Korn's latest songs are among its best. Fieldy said he thinks that's the case with many artists in or near their 40s.

"All my friends out here that are in bands that I've known over the 20 years, their newest albums are my favorites; they're better than they've ever been," he said.

Asked why he thinks that's the case, he said, "Because I think they're finally realizing who they really are, and what they were always trying to get out of their system, and it becomes their best work, because they've established who they really are."

Korn is a pioneer of nu metal, which blends hip-hop and rap with more traditional elements of metal. Fieldy has some side projects that go beyond those boundaries, including playing guitar for the rock band StillWell and working on a bass solo album, which, he said, "takes you on a musical journey, from jazz, fusion, funk, Latin, blues, rock, reggae - every type of music that you can think of."

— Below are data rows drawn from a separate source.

KBase model GCF_000828895.1: Glyoxylate and dicarboxylate metabolism
Organism: Serpentinimonas raichei
16 reactions and 14 genes.
The model file names no subsystems; reactions are grouped by the subsystem or pathway that their identifiers have in BiGG, VMH, KEGG or MetaCyc.

- NAD + Glycerate ⇌ NADH + H+ + Tartronate semialdehyde in the cytosol. (R)-Glycerate:NAD+ oxidoreductase (EC 1.1.1.60), encoded by SRAA_RS00435. KEGG R01745.
- NADP + Glycerate ⇌ NADPH + H+ + Tartronate semialdehyde in the cytosol. (R)-Glycerate:NADP+ oxidoreductase (EC 1.1.1.60), encoded by SRAA_RS00435. KEGG R01747.
- Isocitrate ⇌ Succinate + Glyoxalate in the cytosol. isocitrate glyoxylate-lyase (succinate-forming) (EC 4.1.3.1), encoded by SRAA_RS04300. KEGG R00479.
- NADP + Glycolate ⇌ NADPH + Glyoxalate + H+ in the cytosol. Glycolate:NADP+ oxidoreductase (EC 1.1.1.26, 1.1.1.79), encoded by SRAA_RS04940. KEGG R00465.
- NAD + Glycolate ⇌ NADH + Glyoxalate + H+ in the cytosol. Glycolate:NAD+ oxidoreductase (EC 1.1.1.26, 1.1.1.29, 1.1.99.14), encoded by SRAA_RS04940. KEGG R00717.
- H2O + NAD + Glyoxalate ⇌ NADH + 2 H+ + Oxalate in the cytosol. aldehyde dehydrogenase (glyoxylate, NAD), encoded by SRAA_RS01175 and SRAA_RS10980 and SRAA_RS08395.
- 4-Hydroxy-2-oxoglutarate ⇌ Pyruvate + Glyoxalate in the cytosol. 4-hydroxy-2-oxoglutarate glyoxylate-lyase (pyruvate-forming) (EC 4.1.3.16, 4.1.3.42), encoded by SRAA_RS04645. KEGG R00470.
- NADP + (R)-3-Hydroxybutanoyl-CoA ⇌ NADPH + H+ + Acetoacetyl-CoA in the cytosol. (R)-3-Hydroxybutanoyl-CoA:NADP+ oxidoreductase (EC 1.1.1.36), encoded by SRAA_RS02925. KEGG R01977.
- 2 H2O2 → 2 H2O + O2 in the cytosol. hydrogen-peroxide:hydrogen-peroxide oxidoreductase (EC 1.11.1.21, 1.11.1.6), encoded by SRAA_RS08895. KEGG R00009.
- NAD + Tartrate ⇌ NADH + H+ + Oxaloglycolate in the cytosol. tartrate dehydrogenase (EC 1.1.1.93), encoded by SRAA_RS05025. KEGG R06180.
- NAD + meso-Tartrate ⇌ NADH + H+ + Oxaloglycolate in the cytosol. meso-Tartaric acid:NAD+ oxidoreductase (EC 1.1.1.93), encoded by SRAA_RS05025. KEGG R02545.
- H2O + 10-Formyltetrahydrofolate → Formate + H+ + Tetrahydrofolate in the cytosol. 10-Formyltetrahydrofolate amidohydrolase (EC 3.5.1.10), encoded by SRAA_RS00530. KEGG R00944.
- NAD + Formate → NADH + CO2 in the cytosol. Formate:NAD+ oxidoreductase (EC 1.17.1.9, 1.2.1.2), encoded by SRAA_RS00345. KEGG R00519.
- H2O + 2-Phosphoglycolate → Phosphate + Glycolate in the cytosol. 2-Phosphoglycolate phosphohydrolase (EC 3.1.3.18), encoded by SRAA_RS11675. KEGG R01334.
- O2 + Glycolate → H2O2 + Glyoxalate in the cytosol. Glycolate:oxygen 2-oxidoreductase (EC 1.1.3.15), encoded by SRAA_RS00480. KEGG R00475.
- H2O + NAD + Glycolaldehyde → NADH + 2 H+ + Glycolate in the cytosol. glycolaldehyde:NAD+ oxidoreductase (EC 1.2.1.21), no gene assigned. KEGG R01333.
EMBL GEMs Devosia lucknowensis L15: Glycolysis / Gluconeogenesis
Organism: Devosia lucknowensis L15
17 reactions and 25 genes.
The model file names no subsystems; reactions are grouped by the subsystem or pathway that their identifiers have in BiGG, VMH, KEGG or MetaCyc.

reaction | equation | compartment | EC | gene rule | PMID
ALCD2y: Alcohol dehydrogenase (ethanol, NADP) | Ethanol + NADP+ <-> Acetaldehyde + H+ + NADPH | cytosol | 1.1.1.1, 1.1.1.184, 1.1.1.2 | WP_086471784.1 | -
ENO: Enolase | D-Glycerate 2-phosphate <-> H2O + Phosphoenolpyruvate | cytosol | 4.2.1.11 | WP_086469394.1 | -
PYK: Pyruvate kinase | ADP + H+ + Phosphoenolpyruvate -> ATP + Pyruvate | cytosol | 2.7.1.40 | WP_086470627.1 or WP_086470783.1 | -
FBP: Fructose-bisphosphatase | D-Fructose 1,6-bisphosphate + H2O -> D-Fructose 6-phosphate + Phosphate | cytosol | 3.1.3.11 | WP_086468993.1 or WP_086469210.1 or WP_086469779.1 | -
PGI: Glucose-6-phosphate isomerase | D-Glucose 6-phosphate <-> D-Fructose 6-phosphate | cytosol | 5.3.1.9 | WP_086470838.1 | -
HEX1: Hexokinase (D-glucose:ATP) | ATP + D-Glucose -> ADP + D-Glucose 6-phosphate + H+ | cytosol | 2.7.1.2 | WP_086469177.1 or WP_086469703.1 or WP_086470510.1 or WP_086470730.1 | -
PEPCK_re: PEPCK re | GTP + Oxaloacetate -> CO2 + GDP + Phosphoenolpyruvate | cytosol | 4.1.1.32 | WP_086471233.1 | -
PGM: Phosphoglycerate mutase | D-Glycerate 2-phosphate <-> 3-Phospho-D-glycerate | cytosol | 5.4.2.12 | WP_086468801.1 or WP_086470982.1 or WP_086471588.1 | -
PGK: Phosphoglycerate kinase | 3-Phospho-D-glycerate + ATP <-> 3-Phospho-D-glyceroyl phosphate + ADP | cytosol | 2.7.2.3 | WP_086470473.1 | -
GAPD: Glyceraldehyde-3-phosphate dehydrogenase | Glyceraldehyde 3-phosphate + NAD+ + Phosphate <-> 3-Phospho-D-glyceroyl phosphate + H+ + NADH | cytosol | 1.2.1.59 | WP_086470465.1 | -
TPI: Triose-phosphate isomerase | Dihydroxyacetone phosphate <-> Glyceraldehyde 3-phosphate | cytosol | 5.3.1.1 | WP_086469389.1 or WP_086470473.1 | -
GLBRAN2: 1,4-alpha-glucan branching enzyme (glycogen -> bglycogen) | Glycogen -> Branching glycogen | cytosol | 2.4.1.18 | WP_086470078.1 | -
GLCP2: Glycogen phosphorylase | Branching glycogen + Phosphate -> D-Glucose 1-phosphate | cytosol | 2.4.1.1 | WP_086470079.1 | -
GLGC: Glucose-1-phosphate adenylyltransferase | ATP + D-Glucose 1-phosphate + H+ -> ADPglucose + Diphosphate | cytosol | 2.7.7.27 | WP_086468811.1 or WP_086470077.1 | -
GLCS1: Glycogen synthase (ADPGlc) | ADPglucose -> ADP + Glycogen + H+ | cytosol | 2.4.1.21 | WP_086470883.1 | -
GLCP: Glycogen phosphorylase | Glycogen + Phosphate -> D-Glucose 1-phosphate | cytosol | - | WP_086470078.1 or WP_086470079.1 | -
GLDBRAN2: Glycogen debranching enzyme (bglycogen -> glycogen) | Branching glycogen -> Glycogen | cytosol | 2.4.1.18 | WP_086470075.1 | -
## Fatty acid biosynthesis, elongation (module M00083, complete in this genome)
Step 1: Acetyl-[acyl-carrier protein] + Malonyl-[acyl-carrier protein] => Acetoacetyl-[acp]. Acetyl-[acyl-carrier protein] + Malonyl-[acyl-carrier protein] <=> Acetoacetyl-[acp] + CO2 + Acyl-carrier protein (R04355, EC 2.3.1.179). Catalysed by 3-oxoacyl-[acyl-carrier-protein] synthase II: fabF (C4N20_08745).
Step 2: Acetoacetyl-[acp] <=> (3R)-3-Hydroxybutanoyl-[acyl-carrier protein]. (3R)-3-Hydroxybutanoyl-[acyl-carrier protein] + NADP+ <=> Acetoacetyl-[acp] + NADPH + H+ (R04533, EC 1.1.1.100). Catalysed by 3-oxoacyl-[acyl-carrier protein] reductase: fabG (C4N20_16085).
Step 3: (3R)-3-Hydroxybutanoyl-[acyl-carrier protein] <=> But-2-enoyl-[acyl-carrier protein]. (3R)-3-Hydroxybutanoyl-[acyl-carrier protein] <=> But-2-enoyl-[acyl-carrier protein] + H2O (R04428, EC 4.2.1.59). Catalysed by 3-hydroxyacyl-[acyl-carrier-protein] dehydratase: fabZ (C4N20_02295).
Step 4: But-2-enoyl-[acyl-carrier protein] <=> Butyryl-[acp]. Butyryl-[acp] + NAD+ <=> But-2-enoyl-[acyl-carrier protein] + NADH + H+ (R04429, EC 1.3.1.9). Catalysed by enoyl-[acyl-carrier protein] reductase II: C4N20_10295.
Step 5: Butyryl-[acp] + Malonyl-[acyl-carrier protein] => 3-Oxohexanoyl-[acp]. Butyryl-[acp] + Malonyl-[acyl-carrier protein] <=> 3-Oxohexanoyl-[acp] + CO2 + Acyl-carrier protein (R04952, EC 2.3.1.179). Catalysed by 3-oxoacyl-[acyl-carrier-protein] synthase II: fabF.
Step 6: 3-Oxohexanoyl-[acp] <=> (3R)-3-Hydroxyhexanoyl-[acyl-carrier protein]. (3R)-3-Hydroxyhexanoyl-[acyl-carrier protein] + NADP+ <=> 3-Oxohexanoyl-[acp] + NADPH + H+ (R04953, EC 1.1.1.100). Catalysed by 3-oxoacyl-[acyl-carrier protein] reductase: fabG.
Step 7: (3R)-3-Hydroxyhexanoyl-[acyl-carrier protein] <=> trans-Hex-2-enoyl-[acp]. (3R)-3-Hydroxyhexanoyl-[acyl-carrier protein] <=> trans-Hex-2-enoyl-[acp] + H2O (R04954, EC 4.2.1.59). Catalysed by 3-hydroxyacyl-[acyl-carrier-protein] dehydratase: fabZ.
Step 8: trans-Hex-2-enoyl-[acp] <=> Hexanoyl-[acp]. Hexanoyl-[acp] + NAD+ <=> trans-Hex-2-enoyl-[acp] + NADH + H+ (R04955, EC 1.3.1.9). Catalysed by enoyl-[acyl-carrier protein] reductase II: C4N20_10295.
Step 9: Hexanoyl-[acp] + Malonyl-[acyl-carrier protein] => 3-Oxooctanoyl-[acp]. Hexanoyl-[acp] + Malonyl-[acyl-carrier protein] <=> 3-Oxooctanoyl-[acp] + CO2 + Acyl-carrier protein (R04957, EC 2.3.1.179). Catalysed by 3-oxoacyl-[acyl-carrier-protein] synthase II: fabF.
Step 10: 3-Oxooctanoyl-[acp] <=> (3R)-3-Hydroxyoctanoyl-[acyl-carrier protein]. (3R)-3-Hydroxyoctanoyl-[acyl-carrier protein] + NADP+ <=> 3-Oxooctanoyl-[acp] + NADPH + H+ (R04536, EC 1.1.1.100). Catalysed by 3-oxoacyl-[acyl-carrier protein] reductase: fabG.
Step 11: (3R)-3-Hydroxyoctanoyl-[acyl-carrier protein] <=> trans-Oct-2-enoyl-[acp]. (3R)-3-Hydroxyoctanoyl-[acyl-carrier protein] <=> trans-Oct-2-enoyl-[acp] + H2O (R04537, EC 4.2.1.59). Catalysed by 3-hydroxyacyl-[acyl-carrier-protein] dehydratase: fabZ.
Step 12: trans-Oct-2-enoyl-[acp] <=> Octanoyl-[acp]. Octanoyl-[acp] + NAD+ <=> trans-Oct-2-enoyl-[acp] + NADH + H+ (R04958, EC 1.3.1.9). Catalysed by enoyl-[acyl-carrier protein] reductase II: C4N20_10295.
Step 13: Octanoyl-[acp] + Malonyl-[acyl-carrier protein] => 3-Oxodecanoyl-[acp]. Octanoyl-[acp] + Malonyl-[acyl-carrier protein] <=> 3-Oxodecanoyl-[acp] + CO2 + Acyl-carrier protein (R04960, EC 2.3.1.179). Catalysed by 3-oxoacyl-[acyl-carrier-protein] synthase II: fabF.
Step 14: 3-Oxodecanoyl-[acp] <=> (3R)-3-Hydroxydecanoyl-[acyl-carrier protein]. (3R)-3-Hydroxydecanoyl-[acyl-carrier protein] + NADP+ <=> 3-Oxodecanoyl-[acp] + NADPH (R04534, EC 1.1.1.100). Catalysed by 3-oxoacyl-[acyl-carrier protein] reductase: fabG.
Step 15: (3R)-3-Hydroxydecanoyl-[acyl-carrier protein] <=> trans-Dec-2-enoyl-[acp]. (3R)-3-Hydroxydecanoyl-[acyl-carrier protein] <=> trans-Dec-2-enoyl-[acp] + H2O (R04535, EC 4.2.1.59). Catalysed by 3-hydroxyacyl-[acyl-carrier-protein] dehydratase: fabZ.
Step 16: trans-Dec-2-enoyl-[acp] <=> Decanoyl-[acp]. Decanoyl-[acp] + NAD+ <=> trans-Dec-2-enoyl-[acp] + NADH + H+ (R04961, EC 1.3.1.9). Catalysed by enoyl-[acyl-carrier protein] reductase II: C4N20_10295.
Step 17: Decanoyl-[acp] + Malonyl-[acyl-carrier protein] => 3-Oxododecanoyl-[acp]. Decanoyl-[acp] + Malonyl-[acyl-carrier protein] <=> 3-Oxododecanoyl-[acp] + CO2 + Acyl-carrier protein (R04963, EC 2.3.1.179). Catalysed by 3-oxoacyl-[acyl-carrier-protein] synthase II: fabF.
Step 18: 3-Oxododecanoyl-[acp] <=> (3R)-3-Hydroxydodecanoyl-[acyl-carrier protein]. (3R)-3-Hydroxydodecanoyl-[acyl-carrier protein] + NADP+ <=> 3-Oxododecanoyl-[acp] + NADPH + H+ (R04964, EC 1.1.1.100). Catalysed by 3-oxoacyl-[acyl-carrier protein] reductase: fabG.
Step 19: (3R)-3-Hydroxydodecanoyl-[acyl-carrier protein] <=> trans-Dodec-2-enoyl-[acp]. (3R)-3-Hydroxydodecanoyl-[acyl-carrier protein] <=> trans-Dodec-2-enoyl-[acp] + H2O (R04965, EC 4.2.1.59). Catalysed by 3-hydroxyacyl-[acyl-carrier-protein] dehydratase: fabZ.
Step 20: trans-Dodec-2-enoyl-[acp] <=> Dodecanoyl-[acyl-carrier protein]. Dodecanoyl-[acyl-carrier protein] + NAD+ <=> trans-Dodec-2-enoyl-[acp] + NADH + H+ (R04724, EC 1.3.1.9). Catalysed by enoyl-[acyl-carrier protein] reductase II: C4N20_10295.
Step 21: Dodecanoyl-[acyl-carrier protein] + Malonyl-[acyl-carrier protein] => 3-Oxotetradecanoyl-[acp]. Dodecanoyl-[acyl-carrier protein] + Malonyl-[acyl-carrier protein] <=> 3-Oxotetradecanoyl-[acp] + CO2 + Acyl-carrier protein (R04726, EC 2.3.1.179). Catalysed by 3-oxoacyl-[acyl-carrier-protein] synthase II: fabF.
Step 22: 3-Oxotetradecanoyl-[acp] <=> (3R)-3-Hydroxytetradecanoyl-[acyl-carrier protein]. (3R)-3-Hydroxytetradecanoyl-[acyl-carrier protein] + NADP+ <=> 3-Oxotetradecanoyl-[acp] + NADPH + H+ (R04566, EC 1.1.1.100). Catalysed by 3-oxoacyl-[acyl-carrier protein] reductase: fabG.
Step 23: (3R)-3-Hydroxytetradecanoyl-[acyl-carrier protein] <=> trans-Tetradec-2-enoyl-[acp]. (3R)-3-Hydroxytetradecanoyl-[acyl-carrier protein] <=> trans-Tetradec-2-enoyl-[acp] + H2O (R04568, EC 4.2.1.59). Catalysed by 3-hydroxyacyl-[acyl-carrier-protein] dehydratase: fabZ.
Step 24: trans-Tetradec-2-enoyl-[acp] <=> Tetradecanoyl-[acp]. Tetradecanoyl-[acp] + NAD+ <=> trans-Tetradec-2-enoyl-[acp] + NADH + H+ (R04966, EC 1.3.1.9). Catalysed by enoyl-[acyl-carrier protein] reductase II: C4N20_10295.
Step 25: Tetradecanoyl-[acp] + Malonyl-[acyl-carrier protein] => 3-Oxohexadecanoyl-[acp]. Tetradecanoyl-[acp] + Malonyl-[acyl-carrier protein] <=> 3-Oxohexadecanoyl-[acp] + CO2 + Acyl-carrier protein (R04968, EC 2.3.1.179). Catalysed by 3-oxoacyl-[acyl-carrier-protein] synthase II: fabF.
Step 26: 3-Oxohexadecanoyl-[acp] <=> (3R)-3-Hydroxypalmitoyl-[acyl-carrier protein]. (3R)-3-Hydroxypalmitoyl-[acyl-carrier protein] + NADP+ <=> 3-Oxohexadecanoyl-[acp] + NADPH + H+ (R04543, EC 1.1.1.100). Catalysed by 3-oxoacyl-[acyl-carrier protein] reductase: fabG.
Step 27: (3R)-3-Hydroxypalmitoyl-[acyl-carrier protein] <=> trans-Hexadec-2-enoyl-[acp]. (3R)-3-Hydroxypalmitoyl-[acyl-carrier protein] <=> trans-Hexadec-2-enoyl-[acp] + H2O (R04544, EC 4.2.1.59). Catalysed by 3-hydroxyacyl-[acyl-carrier-protein] dehydratase: fabZ.
Step 28: trans-Hexadec-2-enoyl-[acp] <=> Hexadecanoyl-[acp]. Hexadecanoyl-[acp] + NAD+ <=> trans-Hexadec-2-enoyl-[acp] + NADH + H+ (R04969, EC 1.3.1.9). Catalysed by enoyl-[acyl-carrier protein] reductase II: C4N20_10295.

Fieldy, who became a Christian and turned his life around several years ago after his father's death, in 2005, also said he has worked on a daily devotional, but preferred not to go into much detail because it is in an early stage.

For now, though, he and his bandmates are enjoying touring extensively with the high-powered Slipknot for the first time.

"It just never kind of lined up [before], because everybody's always touring, doing this and that, but it finally worked out," he said.

"We kinda know, Korn going out with Slipknot, it's a no-brainer, that this was going to be good. And it is."